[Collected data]
Lipoprotein biosynthesis (signal peptide cleavage) in Streptomyces alboflavus

Class: Protein modification. Proteins placed by automatic annotation (unreviewed entries).

Other members. Genes: lspA (SMD44_02275, A0A1Z1W8T9)
Lipoprotein biosynthesis (signal peptide cleavage) in Subtercola boreus

Class: Protein modification. Proteins placed by automatic annotation (unreviewed entries).

Other members. Genes: lspA (B7R54_19065, A0A3E0V9N1), lspA (B7R54_18940, A0A3E0VA41), lspA (B7R54_07910, A0A3E0VNT6)
Lipoprotein biosynthesis (signal peptide cleavage) in Candidatus Azobacteroides pseudotrichonymphae genomovar. CFP2

Class: Protein modification. Proteins placed by automatic annotation (unreviewed entries).

Other members. Genes: lspA (CFPG_247, B6YQN8)
# Dioxin degradation - Pseudomonas fragi
KEGG pathway pfz00621
Organism: Pseudomonas fragi (Prokaryotes > Bacteria > other Gammaproteobacteria > Pseudomonas)
Only part of this genome's gene assignments is listed here.
Class: Metabolism > Xenobiotics biodegradation and metabolism

Reactions:
  2-Hydroxy-2,4-pentadienoate => 4-Hydroxy-2-oxopentanoate. 2-Hydroxy-2,4-pentadienoate + H2O <=> 4-Hydroxy-2-oxopentanoate (R02601, EC 4.2.1.80). Catalysed by 2-oxopent-4-enoate/cis-2-oxohex-4-enoate hydratase: AV641_10535.
  4-Hydroxy-2-oxopentanoate => Pyruvate + Acetaldehyde. Acetaldehyde + Pyruvate <=> 4-Hydroxy-2-oxopentanoate (R00750, EC 4.1.3.39). Catalysed by 4-hydroxy-2-oxovalerate/4-hydroxy-2-oxohexanoate aldolase: AV641_10525.
  Acetaldehyde => Acetyl-CoA. Acetaldehyde + CoA + NAD+ <=> Acetyl-CoA + NADH + H+ (R00228, EC 1.2.1.10). Catalysed by acetaldehyde/propanal dehydrogenase: AV641_10530.
Interactions and regulation (reference wiring, genes placed by orthology):
* Key: -> activation, -| inhibition, => induced expression, =| repressed expression, --- binding, -+- dissociation, ..> indirect effect, -/- lost interaction, ... state change.
* PTPN1 group (PTPN1, PTPN11, PTPRF, 122479767 [PTPN11]) -| INSR
* PTPN1 group -| IRS1 (dephosphorylation)
* INSR -> IRS1 (phosphorylation)
* IRS1 -> PIK3CD group (PIK3CD, PIK3CA, PIK3CB, PIK3R3, PIK3R2, PIK3R1)
* PIK3CD group -> PRKCZ
* INS -> RPS6KA6 group (RPS6KA6, RPS6KA3, RPS6KA1, RPS6KA2) (indirect effect)
* INS -> INSR
* RPS6KA6 group -> PPP1CC group (PPP1CC, PPP1CA, PPP1CB, PPP1R3D, PPP1R3E, PPP1R3B, PPP1R3A, PPP1R3C) (phosphorylation)
* PPP1CC group -> GYS2/GYS1 (dephosphorylation)
* GYS2/GYS1 -> Starch
* PRKCB -| INSR (phosphorylation)
* MTOR -> RPS6KB2/RPS6KB1 (phosphorylation)
* RPS6KB2/RPS6KB1 -| IRS1 (phosphorylation)
* GSK3B -| GYS2/GYS1 (phosphorylation)
* TRIB3 -| AKT1/AKT3/AKT2
* PRKAA2 group (PRKAA2, PRKAA1, PRKAB1, PRKAB2, PRKAG1, PRKAG3, PRKAG2) -| ACACB (phosphorylation)
* Malonyl-CoA -| CPT1B
* N-Acylsphingosine -> PRKCQ/PRKCB/PRKCD; PTPA
* PRKCQ/PRKCB/PRKCD -| IRS1 (phosphorylation)
* PTPA -| AKT1/AKT3/AKT2 (dephosphorylation)
* INS -> NR1H3/NR1H2; SREBF1 (indirect effect)
* INSR -> IRS2 (phosphorylation)
* IRS1 -> PIK3CD group
* IRS2 -> PIK3CD group
* NR1H3/NR1H2 -> SREBF1 (indirect effect)
* SREBF1 => ACACB
* PPP1CC group -| PYGL/PYGM/PYGB (dephosphorylation, indirect effect)
* PYGL/PYGM/PYGB -> D-Glucose (indirect effect)
* D-Fructose ..> PPARGC1B
* D-Fructose -> MLXIP/MLXIPL/MLX (indirect effect)
* PPARGC1B -> SREBF1; MLXIP/MLXIPL/MLX
* MLXIP/MLXIPL/MLX => ACACB
* D-Glucose ..> PTPA
* PTPA -> MLXIP/MLXIPL/MLX (dephosphorylation)
* PPARGC1A -> PPARA
* PPARA -> TRIB3
* FOXO1 => PCK1/PCK2; G6PC2/G6PC1/G6PC3
* G6PC2/G6PC1/G6PC3 -> D-Glucose (indirect effect)
* PCK1/PCK2 -> D-Glucose (indirect effect)
* Malonyl-CoA -| CPT1A
* Diacylglycerol -> PRKCE; IKBKB
* PRKCE -> MAPK10/MAPK9/MAPK8
* PRKCE -| INSR (phosphorylation)
* MAPK10/MAPK9/MAPK8 -| IRS2 (phosphorylation)
* INSR -> OGT (phosphorylation)
* IRS1 -> PIK3CD group (phosphorylation)
* PIK3CD group -> Phosphatidylinositol-3,4,5-trisphosphate
* Phosphatidylinositol-3,4,5-trisphosphate -> PDPK1
* PDPK1 -> AKT1/AKT3/AKT2 (phosphorylation)
* AKT1/AKT3/AKT2 -> NOS3 (phosphorylation)
* AKT1/AKT3/AKT2 -| GSK3B; FOXO1 (phosphorylation)
* NOS3 -> Nitric oxide
* GYS2/GYS1 glycosylates OGT
* GYS2/GYS1 -> (Gal)3 (GlcNAc)4 (Man)3
* OGT -| IRS1; PIK3CD group; PDPK1; AKT1/AKT3/AKT2 (glycosylation)
* OGT glycosylates NOS3, GSK3B, NR1H3/NR1H2 and MLXIP/MLXIPL/MLX
* PTEN -| Phosphatidylinositol-3,4,5-trisphosphate (dephosphorylation)
* OGA -| OGT (indirect effect)
* IL6 -> STAT3 (indirect effect)
* STAT3 => SOCS3
* SOCS3 -| IRS1 (indirect effect)
* Nitric oxide -| IRS1
* TNF -> TNFRSF1A
* TNFRSF1A -> MAPK10/MAPK9/MAPK8; IKBKB (indirect effect)
* IKBKB phosphorylates NFKBIA
* IKBKB -| IRS1 (phosphorylation)
* NFKBIA -+- NFKB1/RELA
* NFKB1/RELA -> NOS3 (indirect effect)
* NFKB1/RELA => IL6; TNF
* NOS3 -> Nitric oxide (indirect effect)
* MAPK10/MAPK9/MAPK8 -| IRS1 (phosphorylation)
* SOCS3 ..> SREBF1
* SOCS3 -| IRS1; IRS2
* SREBF1 -| IRS2 (indirect effect)
* IKBKB -| IRS2 (phosphorylation)
* OGT glycosylates CRTC2 and FOXO1
* CRTC2 -> CREB1 group (CREB1, CREB3, CREB3L4, CREB3L1, CREB3L3, CREB3L2, CREB5)
* CREB1 group -> PPARGC1A (indirect effect)
* PPARGC1A -> OGT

### Task
In full and word for word, restate the data.

### Answer area
Lipoprotein biosynthesis (signal peptide cleavage) in Streptomyces alboflavus

Class: Protein modification. Proteins placed by automatic annotation (unreviewed entries).

Other members. Genes: lspA (SMD44_02275, A0A1Z1W8T9)
Lipoprotein biosynthesis (signal peptide cleavage) in Subtercola boreus

Class: Protein modification. Proteins placed by automatic annotation (unreviewed entries).

Other members. Genes: lspA (B7R54_19065, A0A3E0V9N1), lspA (B7R54_18940, A0A3E0VA41), lspA (B7R54_07910, A0A3E0VNT6)
Lipoprotein biosynthesis (signal peptide cleavage) in Candidatus Azobacteroides pseudotrichonymphae genomovar. CFP2

Class: Protein modification. Proteins placed by automatic annotation (unreviewed entries).

Other members. Genes: lspA (CFPG_247, B6YQN8)
# Dioxin degradation - Pseudomonas fragi
KEGG pathway pfz00621
Organism: Pseudomonas fragi (Prokaryotes > Bacteria > other Gammaproteobacteria > Pseudomonas)
Only part of this genome's gene assignments is listed here.
Class: Metabolism > Xenobiotics biodegradation and metabolism

Reactions:
  2-Hydroxy-2,4-pentadienoate => 4-Hydroxy-2-oxopentanoate. 2-Hydroxy-2,4-pentadienoate + H2O <=> 4-Hydroxy-2-oxopentanoate (R02601, EC 4.2.1.80). Catalysed by 2-oxopent-4-enoate/cis-2-oxohex-4-enoate hydratase: AV641_10535.
  4-Hydroxy-2-oxopentanoate => Pyruvate + Acetaldehyde. Acetaldehyde + Pyruvate <=> 4-Hydroxy-2-oxopentanoate (R00750, EC 4.1.3.39). Catalysed by 4-hydroxy-2-oxovalerate/4-hydroxy-2-oxohexanoate aldolase: AV641_10525.
  Acetaldehyde => Acetyl-CoA. Acetaldehyde + CoA + NAD+ <=> Acetyl-CoA + NADH + H+ (R00228, EC 1.2.1.10). Catalysed by acetaldehyde/propanal dehydrogenase: AV641_10530.
Interactions and regulation (reference wiring, genes placed by orthology):
* Key: -> activation, -| inhibition, => induced expression, =| repressed expression, --- binding, -+- dissociation, ..> indirect effect, -/- lost interaction, ... state change.
* PTPN1 group (PTPN1, PTPN11, PTPRF, 122479767 [PTPN11]) -| INSR
* PTPN1 group -| IRS1 (dephosphorylation)
* INSR -> IRS1 (phosphorylation)
* IRS1 -> PIK3CD group (PIK3CD, PIK3CA, PIK3CB, PIK3R3, PIK3R2, PIK3R1)
* PIK3CD group -> PRKCZ
* INS -> RPS6KA6 group (RPS6KA6, RPS6KA3, RPS6KA1, RPS6KA2) (indirect effect)
* INS -> INSR
* RPS6KA6 group -> PPP1CC group (PPP1CC, PPP1CA, PPP1CB, PPP1R3D, PPP1R3E, PPP1R3B, PPP1R3A, PPP1R3C) (phosphorylation)
* PPP1CC group -> GYS2/GYS1 (dephosphorylation)
* GYS2/GYS1 -> Starch
* PRKCB -| INSR (phosphorylation)
* MTOR -> RPS6KB2/RPS6KB1 (phosphorylation)
* RPS6KB2/RPS6KB1 -| IRS1 (phosphorylation)
* GSK3B -| GYS2/GYS1 (phosphorylation)
* TRIB3 -| AKT1/AKT3/AKT2
* PRKAA2 group (PRKAA2, PRKAA1, PRKAB1, PRKAB2, PRKAG1, PRKAG3, PRKAG2) -| ACACB (phosphorylation)
* Malonyl-CoA -| CPT1B
* N-Acylsphingosine -> PRKCQ/PRKCB/PRKCD; PTPA
* PRKCQ/PRKCB/PRKCD -| IRS1 (phosphorylation)
* PTPA -| AKT1/AKT3/AKT2 (dephosphorylation)
* INS -> NR1H3/NR1H2; SREBF1 (indirect effect)
* INSR -> IRS2 (phosphorylation)
* IRS1 -> PIK3CD group
* IRS2 -> PIK3CD group
* NR1H3/NR1H2 -> SREBF1 (indirect effect)
* SREBF1 => ACACB
* PPP1CC group -| PYGL/PYGM/PYGB (dephosphorylation, indirect effect)
* PYGL/PYGM/PYGB -> D-Glucose (indirect effect)
* D-Fructose ..> PPARGC1B
* D-Fructose -> MLXIP/MLXIPL/MLX (indirect effect)
* PPARGC1B -> SREBF1; MLXIP/MLXIPL/MLX
* MLXIP/MLXIPL/MLX => ACACB
* D-Glucose ..> PTPA
* PTPA -> MLXIP/MLXIPL/MLX (dephosphorylation)
* PPARGC1A -> PPARA
* PPARA -> TRIB3
* FOXO1 => PCK1/PCK2; G6PC2/G6PC1/G6PC3
* G6PC2/G6PC1/G6PC3 -> D-Glucose (indirect effect)
* PCK1/PCK2 -> D-Glucose (indirect effect)
* Malonyl-CoA -| CPT1A
* Diacylglycerol -> PRKCE; IKBKB
* PRKCE -> MAPK10/MAPK9/MAPK8
* PRKCE -| INSR (phosphorylation)
* MAPK10/MAPK9/MAPK8 -| IRS2 (phosphorylation)
* INSR -> OGT (phosphorylation)
* IRS1 -> PIK3CD group (phosphorylation)
* PIK3CD group -> Phosphatidylinositol-3,4,5-trisphosphate
* Phosphatidylinositol-3,4,5-trisphosphate -> PDPK1
* PDPK1 -> AKT1/AKT3/AKT2 (phosphorylation)
* AKT1/AKT3/AKT2 -> NOS3 (phosphorylation)
* AKT1/AKT3/AKT2 -| GSK3B; FOXO1 (phosphorylation)
* NOS3 -> Nitric oxide
* GYS2/GYS1 glycosylates OGT
* GYS2/GYS1 -> (Gal)3 (GlcNAc)4 (Man)3
* OGT -| IRS1; PIK3CD group; PDPK1; AKT1/AKT3/AKT2 (glycosylation)
* OGT glycosylates NOS3, GSK3B, NR1H3/NR1H2 and MLXIP/MLXIPL/MLX
* PTEN -| Phosphatidylinositol-3,4,5-trisphosphate (dephosphorylation)
* OGA -| OGT (indirect effect)
* IL6 -> STAT3 (indirect effect)
* STAT3 => SOCS3
* SOCS3 -| IRS1 (indirect effect)
* Nitric oxide -| IRS1
* TNF -> TNFRSF1A
* TNFRSF1A -> MAPK10/MAPK9/MAPK8; IKBKB (indirect effect)
* IKBKB phosphorylates NFKBIA
* IKBKB -| IRS1 (phosphorylation)
* NFKBIA -+- NFKB1/RELA
* NFKB1/RELA -> NOS3 (indirect effect)
* NFKB1/RELA => IL6; TNF
* NOS3 -> Nitric oxide (indirect effect)
* MAPK10/MAPK9/MAPK8 -| IRS1 (phosphorylation)
* SOCS3 ..> SREBF1
* SOCS3 -| IRS1; IRS2
* SREBF1 -| IRS2 (indirect effect)
* IKBKB -| IRS2 (phosphorylation)
* OGT glycosylates CRTC2 and FOXO1
* CRTC2 -> CREB1 group (CREB1, CREB3, CREB3L4, CREB3L1, CREB3L3, CREB3L2, CREB5)
* CREB1 group -> PPARGC1A (indirect effect)
* PPARGC1A -> OGT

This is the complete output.